The three presidential candidates and much of the U.S. foreign policy establishment all favor presenting a “kinder, gentler” face to the world than President Bush’s, but both parties have opened big holes in their appeal.
For the Democrats, it’s union-pandering opposition to free trade, which will deny foreigners access to U.S. markets -- and vice versa -- and wipe out the benefits of the big increases in foreign aid that they advocate.
Democratic Sens. Barack Obama and Hillary Rodham Clinton are vying with each other to denounce the landmark North American Free Trade Agreement, a net boon to all countries involved, and Democrats in Congress are blocking the Colombia Free Trade Agreement despite it including labor and environmental standards.
Congressional Republicans, meanwhile, are mounting new efforts to embarrass Democrats -- and their own nominee, Sen.
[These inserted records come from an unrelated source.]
# Phenylketonuria (SMP0125602)

Organism: Homo sapiens
Category: Metabolite Pathway / Disease

## Summary
Phenylketonuria, also called Folling disease, is a rare inborn error of metabolism (IEM) and autosomal recessive disorder that affects the proper processing of phenylalanine caused by a defective phenylalanine hydroxylase. Phenylalanine hydroxylase breaks down phenylalanine from the diet. This disorder is characterized by a large accumulation of phenylalanine in the blood and other tissues. It is also characterized by an accumulation of Phenylpyruvic acid, Mandelic acid, Phenylacetic acid, Phenylacetylglutamine, and Glycine in the blood and urine. Symptoms of the disorder include behavioural problems, psychiatric disorders and seizures. Treatment eating a diet limiting the intake of phenylalanine is very effective. It is estimated that phenylketonuria affects 1 in 15,000 individuals in the United States.

## Reactions among these elements
1. Phenylacetic acid + Adenosine triphosphate + Coenzyme A => Phenylacetyl-CoA + Pyrophosphate + Adenosine monophosphate; catalysed by Acyl-coenzyme A synthetase ACSM1, mitochondrial (ACSM1)
2. Phenylacetyl-CoA + L-Glutamine => Phenylacetylglutamine + Coenzyme A; catalysed by Glycine N-acyltransferase (GLYAT)
3. L-Phenylalanine + L-erythro-tetrahydrobiopterin + Oxygen => L-Tyrosine + 4a-Hydroxytetrahydrobiopterin; catalysed by Phenylalanine-4-hydroxylase (PAH)
4. L-Tyrosine + Oxoglutaric acid <=> 4-Hydroxyphenylpyruvic acid + L-Glutamic acid; catalysed by Tyrosine aminotransferase (TAT), tyrosine aminotransferase, Aspartate aminotransferase, cytoplasmic
5. 4-Hydroxyphenylpyruvic acid + Oxygen => Homogentisic acid + Carbon dioxide; catalysed by 4-hydroxyphenylpyruvate dioxygenase (HPD)
6. Homogentisic acid + Oxygen => Maleylacetoacetic acid; catalysed by Homogentisate 1,2-dioxygenase (HGD)
7. Maleylacetoacetic acid => 4-Fumarylacetoacetic acid; catalysed by Maleylacetoacetate isomerase (GSTZ1)
8. 4-Fumarylacetoacetic acid + Water => Acetoacetic acid + Fumaric acid; catalysed by Fumarylacetoacetase (FAH)
9. L-Tyrosine + Water + Oxygen => 4-Hydroxyphenylpyruvic acid + Ammonia + Hydrogen peroxide; catalysed by L-amino-acid oxidase (IL4I1)
10. L-Phenylalanine => Phenylethylamine + Carbon dioxide; catalysed by Aromatic-L-amino-acid decarboxylase
11. L-Phenylalanine + Oxoglutaric acid <=> Phenylpyruvic acid + L-Glutamic acid; catalysed by Aspartate aminotransferase, cytoplasmic (GOT1), Tyrosine aminotransferase (TAT)
12. L-Phenylalanine + Water + Oxygen => Phenylpyruvic acid + Ammonia + Hydrogen peroxide; catalysed by L-amino-acid oxidase (IL4I1)

## Proteins
Y+L amino acid transporter 2 (SLC7A6, Q92536); 4F2 cell-surface antigen heavy chain (SLC3A2, P08195); Y+L amino acid transporter 1 (SLC7A7, Q9UM01); Solute carrier family 22 member 5 (SLC22A5, O76082); Sodium- and chloride-dependent creatine transporter 1 (SLC6A8, P48029); L-amino-acid oxidase (IL4I1, Q96RQ9); Tyrosine aminotransferase (TAT, P17735); Phenylalanine-4-hydroxylase (PAH, P00439); Aspartate aminotransferase, cytoplasmic (GOT1, P17174); 4-hydroxyphenylpyruvate dioxygenase (HPD, P32754); Homogentisate 1,2-dioxygenase (HGD, Q93099); Maleylacetoacetate isomerase (GSTZ1, O43708); Fumarylacetoacetase (FAH, P16930); Aromatic-L-amino-acid decarboxylase (DDC, P20711); Amine oxidase [flavin-containing] A (MAOA, P21397); Aldehyde dehydrogenase, dimeric NADP-preferring (ALDH3A1, P30838); Acyl-coenzyme A synthetase ACSM1, mitochondrial (ACSM1, Q08AH1); Glycine N-acyltransferase (GLYAT, Q6IB77); Cytochrome P450 3A4 (CYP3A4, P08684); Decarboxylase 

## Genes in the diagram
SLC6A19

## Compounds and other labels in the diagram
4-Fumarylacetoacetic acid; 4-Hydroxyphenylpyruvic acid; 4a-Hydroxytetrahydrobiopterin; Acetoacetic acid; Adenosine monophosphate; Adenosine triphosphate; Ammonia; Ammonium; Calcium; Carbon dioxide; Citric acid; Coenzyme A; FAD; Fumaric acid; Glycine; Homogentisic acid; Hydrogen Ion; Hydrogen peroxide; L-erythro-tetrahydrobiopterin; L-Glutamic acid; L-Glutamine; L-Phenylalanine; L-Tyrosine; Liver; Magnesium; Maleylacetoacetic acid; Mandelic acid; NADP; NADPH; Oxoglutaric acid; Oxygen; Phenylacetaldehyde; Phenylacetic acid; Phenylacetyl-CoA; Phenylacetylglutamine; Phenylethylamine; Phenylpyruvic acid; Pyridoxal 5'-phosphate; Pyrophosphate; Water

## References
PMID 8828601, PMID 8828602, PMID 10870846, PMID 1671852, PMID 29114196, PMID 36300620, PMID 37446577, PMID 5412612, PMID 31608347, PMID 38650227, PMID 11986979, PMID 1974457, PMID 14702039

John McCain -- with restrictive new measures on immigration. Ostensibly, they are just designed to block or drive out illegal immigrants, but the GOP has done nothing to alter the impression that all immigrants are unwelcome in America.
Iraq remains a major political burden for McCain, with most polls showing that 60 percent of voters believe the war was a “mistake,” although polling also indicates increasing awareness that the McCain-backed “surge” is achieving results.
Almost daily, Obama and Clinton repeat the charge that McCain advocates a “100-year war” in Iraq -- a canard that McCain should have taken steps to correct in his recent major foreign-policy speech in Los Angeles.